Problem description — Please repeat the records below exactly, from the first line through the line containing "D-Fructose 6-phosphate =>", and nothing more.

=== Begin Enclosure ===

A KEGG organism pathway
Organism: Arachis hypogaea (peanut) (Eukaryotes > Plants > Eudicots > Pea family)

[Reaction sequence 1]
1. D-Mannose => D-Mannose 6-phosphate. ATP + D-Mannose <=> ADP + D-Mannose 6-phosphate (R01326, EC 2.7.1.1). Catalysed by hexokinase: 112696377, 112709966, 112723832, 112737171, 112738030, 112749742, 112751279, 112757127, 112758198, 112777410, 112789248, 112790180, 112801399, 112802073.
2. D-Mannose 6-phosphate <=> D-Mannose 1-phosphate (R01818, EC 5.4.2.8). Catalysed by phosphomannomutase: 112737688, 112744052, 112789814, 112797409.
3. D-Mannose 1-phosphate => GDP-mannose. GTP + D-Mannose 1-phosphate <=> Diphosphate + GDP-mannose (R00885, EC 2.7.7.13). Catalysed by mannose-1-phosphate guanylyltransferase: 112702472, 112733628, 112750671, 112750713, 112762535, 112791580, 112802547, 112802578.

[Reaction sequence 2]
1. GDP-mannose => GDP-4-dehydro-6-deoxy-D-mannose. GDP-mannose <=> GDP-4-dehydro-6-deoxy-D-mannose + H2O (R00888, EC 4.2.1.47). Catalysed by GDPmannose 4,6-dehydratase: 112749515, 112800797.
2. GDP-4-dehydro-6-deoxy-D-mannose => GDP-L-fucose. GDP-L-fucose + NADP+ <=> GDP-4-dehydro-6-deoxy-D-mannose + NADPH + H+ (R05692, EC 1.1.1.271). Catalysed by GDP-L-fucose synthase: 112743745, 112797115.

[Further reactions]
  D-Fructose 6-phosphate <=> D-Mannose 6-phosphate. D-Mannose 6-phosphate <=> D-Fructose 6-phosphate (R00772, EC 5.3.1.8). Catalysed by mannose-6-phosphate isomerase: 112744962, 112798248.
  D-Fructose => D-Fructose 6-phosphate. ATP + D-Fructose <=> ADP + D-Fructose 6-phosphate (R00760, EC 2.7.1.1, 2.7.1.4). Catalysed by hexokinase: 112696377, 112709966, 112723832, 112737171, 112738030, 112749742, 112751279, 112757127, 112758198, 112777410, 112789248, 112790180, 112801399, 112802073; fructokinase: 112702524, 112706601, 112711700, 112736786, 112743968, 112751698, 112765601, 112772207, 112775445, 112780079, 112797335, 112802768.
  D-Fructose 6-phosphate => D-Fructose 1,6-bisphosphate. ATP + D-Fructose 6-phosphate <=> ADP + D-Fructose 1,6-bisphosphate (R00756, EC 2.7.1.11). Catalysed by 6-phosphofructokinase 1: 112703086, 112706323, 112706609, 112711422, 112722787, 112733848, 112738012, 112747312, 112751304, 112767386, 112771622, 112772525, 112776831, 112790158, 112791741, 112799932, 112802051, 114923983.
  D-Fructose 1,6-bisphosphate => D-Fructose 6-phosphate. D-Fructose 1,6-bisphosphate + H2O <=> D-Fructose 6-phosphate + Orthophosphate (R00762, EC 3.1.3.11). Catalysed by fructose-1,6-bisphosphatase I: 112712431, 112714906, 112733379, 112742449, 112743487, 112751916, 112779417, 112783164, 112791313, 112796879, 112802977.
  D-Fructose 6-phosphate <=> D-Fructose 1,6-bisphosphate. Diphosphate + D-Fructose 6-phosphate <=> Orthophosphate + D-Fructose 1,6-bisphosphate (R00764, EC 2.7.1.90). Catalysed by diphosphate-dependent phosphofructokinase: 112706049, 112717116, 112722856, 112741257, 112782475, 112794535, 112795956.
  D-Fructose 1,6-bisphosphate <=> D-Glyceraldehyde 3-phosphate. D-Fructose 1,6-bisphosphate <=> Glycerone phosphate + D-Glyceraldehyde 3-phosphate (R01068, EC 4.1.2.13). Catalysed by fructose-bisphosphate aldolase, class I: 112696650, 112701780, 112702847, 112712024, 112728870, 112736939, 112754444, 112758867, 112764572, 112764656, 112765524, 112780016, 112789141, 112789142, 140172901.
  D-Glyceraldehyde 3-phosphate <=> Glycerone phosphate (R01015, EC 5.3.1.1). Catalysed by triosephosphate isomerase (TIM): 112696599, 112706703, 112754293, 112771605.
  beta-D-Fructose 2,6-bisphosphate => D-Fructose 6-phosphate. beta-D-Fructose 2,6-bisphosphate + H2O <=> D-Fructose 6-phosphate + Orthophosphate (R00763, EC 3.1.3.46). Catalysed by 6-phosphofructo-2-kinase / fructose-2,6-biphosphatase 3: 112702798, 112719983, 112765250, 112792460.
  D-Fructose 1-phosphate <=> Glycerone phosphate + D-Glyceraldehyde (R02568, EC 4.1.2.13). Catalysed by fructose-bisphosphate aldolase, class I: 112696650, 112701780, 112702847, 112712024, 112728870, 112736939, 112754444, 112758867, 112764572, 112764656, 112765524, 112780016, 112789141, 112789142, 140172901.
  beta-D-Fructose 2,6-bisphosphate => beta-D-Fructose 6-phosphate. beta-D-Fructose 2,6-bisphosphate + H2O <=> beta-D-Fructose 6-phosphate + Orthophosphate (R02731, EC 3.1.3.46). Catalysed by 6-phosphofructo-2-kinase / fructose-2,6-biphosphatase 3: 112702798, 112719983, 112765250, 112792460.
  1,4-beta-D-Mannan => D-Mannose. 1,4-beta-D-Mannan + (n-1) H2O <=> n D-Mannose (R01332, EC 3.2.1.78). Catalysed by mannan endo-1,4-beta-mannosidase: 112695644, 112697993, 112705557, 112707125, 112726757, 112735730, 112737671, 112743865, 112749471, 112758424, 112767441, 112770937, 112789797, 112797234, 112800743, 140179775.
  ADP-mannose => D-Mannose 1-phosphate. ADP-mannose + H2O <=> AMP + D-Mannose 1-phosphate (R02677, EC 3.6.1.21). Catalysed by ADP-sugar diphosphatase: 112703682, 112721361, 112721811, 112740421, 112748680, 112772472, 112776270, 112794890, 112794950, 112803296.
  D-Sorbitol <=> D-Fructose. D-Sorbitol + NAD+ <=> D-Fructose + NADH + H+ (R00875, EC 1.1.1.14). Catalysed by L-iditol 2-dehydrogenase: 112751705, 112751706, 112802775, 112802776.
  alpha-D-Glucose <=> D-Fructose (R00878, EC 5.3.1.5). Catalysed by xylose isomerase: 112708103, 112724126, 112732316, 112735088, 112772238, 112777468, 112790564.

This pathway is Fructose and mannose metabolism - Arachis hypogaea (peanut).
KEGG pathway ahf00051
Class: Metabolism > Carbohydrate metabolism

[Modules complete in this genome]
  Ascorbate biosynthesis, plants, fructose-6P => ascorbate (M00114)
  GDP-L-Fuc biosynthesis, GDP-Man => GDP-L-Fuc (M01016)
  GDP-Man biosynthesis, Man => GDP-Man (M01015)
  GDP-Man biosynthesis, Fru-6P => GDP-Man (M01000)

=== End Enclosure ===

Worked solution —
A KEGG organism pathway
Organism: Arachis hypogaea (peanut) (Eukaryotes > Plants > Eudicots > Pea family)

[Reaction sequence 1]
1. D-Mannose => D-Mannose 6-phosphate. ATP + D-Mannose <=> ADP + D-Mannose 6-phosphate (R01326, EC 2.7.1.1). Catalysed by hexokinase: 112696377, 112709966, 112723832, 112737171, 112738030, 112749742, 112751279, 112757127, 112758198, 112777410, 112789248, 112790180, 112801399, 112802073.
2. D-Mannose 6-phosphate <=> D-Mannose 1-phosphate (R01818, EC 5.4.2.8). Catalysed by phosphomannomutase: 112737688, 112744052, 112789814, 112797409.
3. D-Mannose 1-phosphate => GDP-mannose. GTP + D-Mannose 1-phosphate <=> Diphosphate + GDP-mannose (R00885, EC 2.7.7.13). Catalysed by mannose-1-phosphate guanylyltransferase: 112702472, 112733628, 112750671, 112750713, 112762535, 112791580, 112802547, 112802578.

[Reaction sequence 2]
1. GDP-mannose => GDP-4-dehydro-6-deoxy-D-mannose. GDP-mannose <=> GDP-4-dehydro-6-deoxy-D-mannose + H2O (R00888, EC 4.2.1.47). Catalysed by GDPmannose 4,6-dehydratase: 112749515, 112800797.
2. GDP-4-dehydro-6-deoxy-D-mannose => GDP-L-fucose. GDP-L-fucose + NADP+ <=> GDP-4-dehydro-6-deoxy-D-mannose + NADPH + H+ (R05692, EC 1.1.1.271). Catalysed by GDP-L-fucose synthase: 112743745, 112797115.

[Further reactions]
  D-Fructose 6-phosphate <=> D-Mannose 6-phosphate. D-Mannose 6-phosphate <=> D-Fructose 6-phosphate (R00772, EC 5.3.1.8). Catalysed by mannose-6-phosphate isomerase: 112744962, 112798248.
  D-Fructose => D-Fructose 6-phosphate. ATP + D-Fructose <=> ADP + D-Fructose 6-phosphate (R00760, EC 2.7.1.1, 2.7.1.4). Catalysed by hexokinase: 112696377, 112709966, 112723832, 112737171, 112738030, 112749742, 112751279, 112757127, 112758198, 112777410, 112789248, 112790180, 112801399, 112802073; fructokinase: 112702524, 112706601, 112711700, 112736786, 112743968, 112751698, 112765601, 112772207, 112775445, 112780079, 112797335, 112802768.
  D-Fructose 6-phosphate => D-Fructose 1,6-bisphosphate. ATP + D-Fructose 6-phosphate <=> ADP + D-Fructose 1,6-bisphosphate (R00756, EC 2.7.1.11). Catalysed by 6-phosphofructokinase 1: 112703086, 112706323, 112706609, 112711422, 112722787, 112733848, 112738012, 112747312, 112751304, 112767386, 112771622, 112772525, 112776831, 112790158, 112791741, 112799932, 112802051, 114923983.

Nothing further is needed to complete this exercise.